### Assignment:
Copy exactly the lines from the start of the data below through the one that carries "- Dephosphorylation at Ser37", and only those.

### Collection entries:
[Start of section]

- Phosphorylation at Ser33 by CDK5 [HPRD, KEA, PhosphoSite, REACH, SIGNOR, Sparser, dbPTM, phosphoELM; PMID 11483158, 12064478, 11709713, 16552184, 9372954, 17591690, 21600237, 30254375, 31506563, 33396266, 34925334]; MAPK14 [HPRD, NCI-PID, PhosphoSite, RLIMS-P, SIGNOR, Sparser, phosphoELM; PMID 10581258, 11078726, 11258706, 11283254, 17535811, 22975381, 24818748, 25789565]; CDK7 [HPRD, KEA, PhosphoNetworks, PhosphoSite, RLIMS-P, SIGNOR, dbPTM, phosphoELM; PMID 11483158, 11709713, 12064478, 16552184, 9372954, 17591690]; CDK9 [HPRD, KEA, PhosphoSite, REACH, RLIMS-P, SIGNOR, Sparser, phosphoELM; PMID 11483158, 11709713, 12064478, 16552184, 9372954, 24202322]; GSK3B [HPRD, KEA, PhosphoSite, RLIMS-P, SIGNOR, phosphoELM; PMID 11483158, 12064478, 11709713, 16552184, 17570479, 9372954]; PRKDC [HPRD, KEA, PhosphoSite, RLIMS-P, phosphoELM; PMID 11483158, 11709713, 12064478, 16552184, 9372954]; ATM [HPRD, KEA, PhosphoSite, phosphoELM; PMID 11483158, 11709713, 12064478, 16552184, 9372954]; GSK3A [KEA; PMID 11483158, 11709713, 12064478, 16552184, 9372954]; MAPK13 [SIGNOR, Sparser; PMID 10581258, 24818748]; CCNH [SIGNOR; PMID 9372954]; MNAT1 [SIGNOR; PMID 9372954]; MAPK12 [PhosphoSite, Sparser; PMID 24818748]; CDK16 [HPRD, PhosphoSite, phosphoELM]; CDK2 [HPRD, PhosphoSite, phosphoELM]; CDK1 [HPRD, PhosphoSite, phosphoELM]; CDK4 [HPRD, PhosphoSite, phosphoELM]; CDK6 [HPRD, PhosphoSite, phosphoELM]; CDK3 [HPRD, PhosphoSite, phosphoELM]; CDK10 [HPRD, PhosphoSite, phosphoELM]; CDK8 [HPRD, PhosphoSite, phosphoELM]; CDK19 [HPRD, PhosphoSite, phosphoELM]; CDK11B [HPRD, PhosphoSite, phosphoELM]; CDK13 [HPRD, PhosphoSite, phosphoELM]; CDK12 [HPRD, PhosphoSite, phosphoELM]; CDK17 [HPRD, PhosphoSite, phosphoELM]; CDK18 [HPRD, PhosphoSite, phosphoELM]; CDK20 [HPRD, PhosphoSite, phosphoELM]
- Dephosphorylation at Ser37 by PPP2CA [DEPOD, SIGNOR; PMID 14712210, 17245430, 1848668]; PPP2CB [DEPOD, SIGNOR; PMID 14712210, 17245430, 1848668]; PPP1CC [DEPOD, SIGNOR; PMID 15178317, 16501611]; PPP1CB [DEPOD, SIGNOR; PMID 15178317, 16501611]; PPP1CA [DEPOD, SIGNOR; PMID 15178317, 16501611]; DUSP26 [DEPOD, SIGNOR; PMID 20562916]
- Phosphorylation at Ser37 by ATM [HPRD, KEA, PhosphoSite, REACH, Sparser, phosphoELM; PMID 10673501, 11709713, 11483158, 21945951, 22084686, 22198295, 22797063, 23380594, 24376853, 24395704, 24886358, 25201202, 31296660, 31825845, 32722796, 9561848]; ATR [HPRD, KEA, PhosphoSite, REACH, Sparser, phosphoELM; PMID 10673501, 11709713, 11483158, 10767629, 17976513, 19929178, 22084686, 22797063, 23380594, 24395704, 25201202, 26144601, 28468838, 31296660, 9925639]; PRKDC [HPRD, KEA, PhosphoSite, REACH, RLIMS-P, Sparser, phosphoELM; PMID 10673501, 11709713, 11483158, 17570479, 24503238, 24886358, 27130668, 9561848, 12959929, 15381073]; MAPKAPK5 [HPRD, KEA, PhosphoSite, REACH, SIGNOR, Sparser, dbPTM, phosphoELM; PMID 17254968, 17624785, 19230643, 20849292, 23685072, 24818748, 26295581]; CHEK2 [HPRD, PhosphoNetworks, PhosphoSite, SIGNOR, phosphoELM; PMID 10656682, 10673501, 10710310, 15659650]; CHEK1 [HPRD, KEA, PhosphoSite, SIGNOR, phosphoELM; PMID 10673501, 11709713, 15659650]; DUSP26 [REACH, SIGNOR; PMID 20562916, 27764791]; PPP1CC [SIGNOR; PMID 16501611]; PPP2CA [SIGNOR; PMID 14712210]; PPP2CB [SIGNOR; PMID 14712210]; PPP1CB [SIGNOR; PMID 16501611]; PPP1CA [SIGNOR; PMID 16501611]; CSNK1A1 [PhosphoSite]
- Dephosphorylation at Ser46 by PPP2CA [DEPOD; PMID 14712210, 17245430, 1848668]; PPP2CB [DEPOD; PMID 14712210, 17245430, 1848668]
Text mining of the figure suggests these Homo sapiens genes: TSC2, TFEB, ATG5, ATG12, ATG3, ULK1

Caption: Regulation of autophagy by mTORC1 and AMPK. AMPK and mTORC1 collaboratively regulate ULK1 to induce autophagy in response to cellular nutrient levels. AMPK activation inhibits mTORC1 phosphorylation and promotes ULK1 phosphorylation, and activated ULK1 initiates autophagy. Reduced mTORC1 activity dephosphorylates ULK1, thereby activating the ULK1 complex to initiate autophagy. AMPK inhibits mTORC1 activation by directly phosphorylating TSC2. AMPK can directly phosphorylate mTOR1, thereby inhibiting the mTOR signaling pathway. mTORC1 can affect autophagy by directly regulating class III phosphatidylinositol 3-kinase complex I activity. mTORC1 can participate in the regulation of autophagosome formation through TFEB, WIPI2 and p300. ATG, autophagy-related proteins; AMPK, adenosine monophosphate-activated protein kinase; ER, endoplasmic reticulum; LC3, microtubule-associated protein 1A/1B-light chain 3; LC3-I, the cytosolic form of LC3; LC3-II, the conjugate form of LC3-I with phosphatidylethanolamine; mTORC1, mechanistic target of rapamycin complex 1; TSC, tuberous sclerosis complex; ULK1, unc51-like kinase 1
Paper: The role of autophagy in fibrosis: Mechanisms, progression and therapeutic potential (Review). Yongxin Chen, et al. Int J Mol Med. 2025 Apr;55(4). PMC11878481, F1
Pathway figure: Autophagy by mTORC1 and AMPK
rmf
Escherichia coli K-12 MG1655, RegulonDB 14.5

Location: 1015715-1015882, forward strand
Promoter sequences: the transcription start is the capital letter

Genes in order:
1. rmf (b0953): ribosome modulation factor

Transcription units:
- rmf, from promoter rmfp, start -65 from rmf, sequence atgacagtggcgtgaattttgcgcattgacggcagttatgattcgcggtattgcttaactGtgattgcacatttagtaatc; activated by CRP-cyclic-AMP, ppGpp, McbR, RcdA, SdiA, SlyA; repressed by ArcA-phosphorylated; ends at a mapped terminator. Weak evidence, PMID 15743942, 8440252, 23475967.
Illustration of p204 function in LPS/TLR4 signaling pathway
p204 Is Required for Canonical Lipopolysaccharide-induced TLR4 Signaling in Mice. Young-Su Yi, et al. EBioMedicine. 2018 Mar;29:78-91. PMC5925582, F7

Illustration of p204 function in LPS/TLR4 signaling pathway. p204 is recruited to TLR4 receptor complex following LPS stimulation. p204, known to form a homodimer through its C-terminal HIN-200 domain, induces the dimerization of TLR4 through the binding of its N-terminal Pyrin domain to TLR4, followed by the activation of downstream IRF-3 and NF-ĸB signaling pathways and the release of IFN-β and pro-inflammatory cytokines, respectively. “PYD”: Pyrin domain; “A” and “B”: p204 C-terminal HIN-A and HIN-B domain respectively.

Candidate Homo sapiens genes, from OCR of the figure and alias matching: CD14, TIRAP, IRAK1, IRAK4, TBK1, TANK, TRAF6, IRF3, MYD88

[End of section]

### Task result:
- Phosphorylation at Ser33 by CDK5 [HPRD, KEA, PhosphoSite, REACH, SIGNOR, Sparser, dbPTM, phosphoELM; PMID 11483158, 12064478, 11709713, 16552184, 9372954, 17591690, 21600237, 30254375, 31506563, 33396266, 34925334]; MAPK14 [HPRD, NCI-PID, PhosphoSite, RLIMS-P, SIGNOR, Sparser, phosphoELM; PMID 10581258, 11078726, 11258706, 11283254, 17535811, 22975381, 24818748, 25789565]; CDK7 [HPRD, KEA, PhosphoNetworks, PhosphoSite, RLIMS-P, SIGNOR, dbPTM, phosphoELM; PMID 11483158, 11709713, 12064478, 16552184, 9372954, 17591690]; CDK9 [HPRD, KEA, PhosphoSite, REACH, RLIMS-P, SIGNOR, Sparser, phosphoELM; PMID 11483158, 11709713, 12064478, 16552184, 9372954, 24202322]; GSK3B [HPRD, KEA, PhosphoSite, RLIMS-P, SIGNOR, phosphoELM; PMID 11483158, 12064478, 11709713, 16552184, 17570479, 9372954]; PRKDC [HPRD, KEA, PhosphoSite, RLIMS-P, phosphoELM; PMID 11483158, 11709713, 12064478, 16552184, 9372954]; ATM [HPRD, KEA, PhosphoSite, phosphoELM; PMID 11483158, 11709713, 12064478, 16552184, 9372954]; GSK3A [KEA; PMID 11483158, 11709713, 12064478, 16552184, 9372954]; MAPK13 [SIGNOR, Sparser; PMID 10581258, 24818748]; CCNH [SIGNOR; PMID 9372954]; MNAT1 [SIGNOR; PMID 9372954]; MAPK12 [PhosphoSite, Sparser; PMID 24818748]; CDK16 [HPRD, PhosphoSite, phosphoELM]; CDK2 [HPRD, PhosphoSite, phosphoELM]; CDK1 [HPRD, PhosphoSite, phosphoELM]; CDK4 [HPRD, PhosphoSite, phosphoELM]; CDK6 [HPRD, PhosphoSite, phosphoELM]; CDK3 [HPRD, PhosphoSite, phosphoELM]; CDK10 [HPRD, PhosphoSite, phosphoELM]; CDK8 [HPRD, PhosphoSite, phosphoELM]; CDK19 [HPRD, PhosphoSite, phosphoELM]; CDK11B [HPRD, PhosphoSite, phosphoELM]; CDK13 [HPRD, PhosphoSite, phosphoELM]; CDK12 [HPRD, PhosphoSite, phosphoELM]; CDK17 [HPRD, PhosphoSite, phosphoELM]; CDK18 [HPRD, PhosphoSite, phosphoELM]; CDK20 [HPRD, PhosphoSite, phosphoELM]
- Dephosphorylation at Ser37 by PPP2CA [DEPOD, SIGNOR; PMID 14712210, 17245430, 1848668]; PPP2CB [DEPOD, SIGNOR; PMID 14712210, 17245430, 1848668]; PPP1CC [DEPOD, SIGNOR; PMID 15178317, 16501611]; PPP1CB [DEPOD, SIGNOR; PMID 15178317, 16501611]; PPP1CA [DEPOD, SIGNOR; PMID 15178317, 16501611]; DUSP26 [DEPOD, SIGNOR; PMID 20562916]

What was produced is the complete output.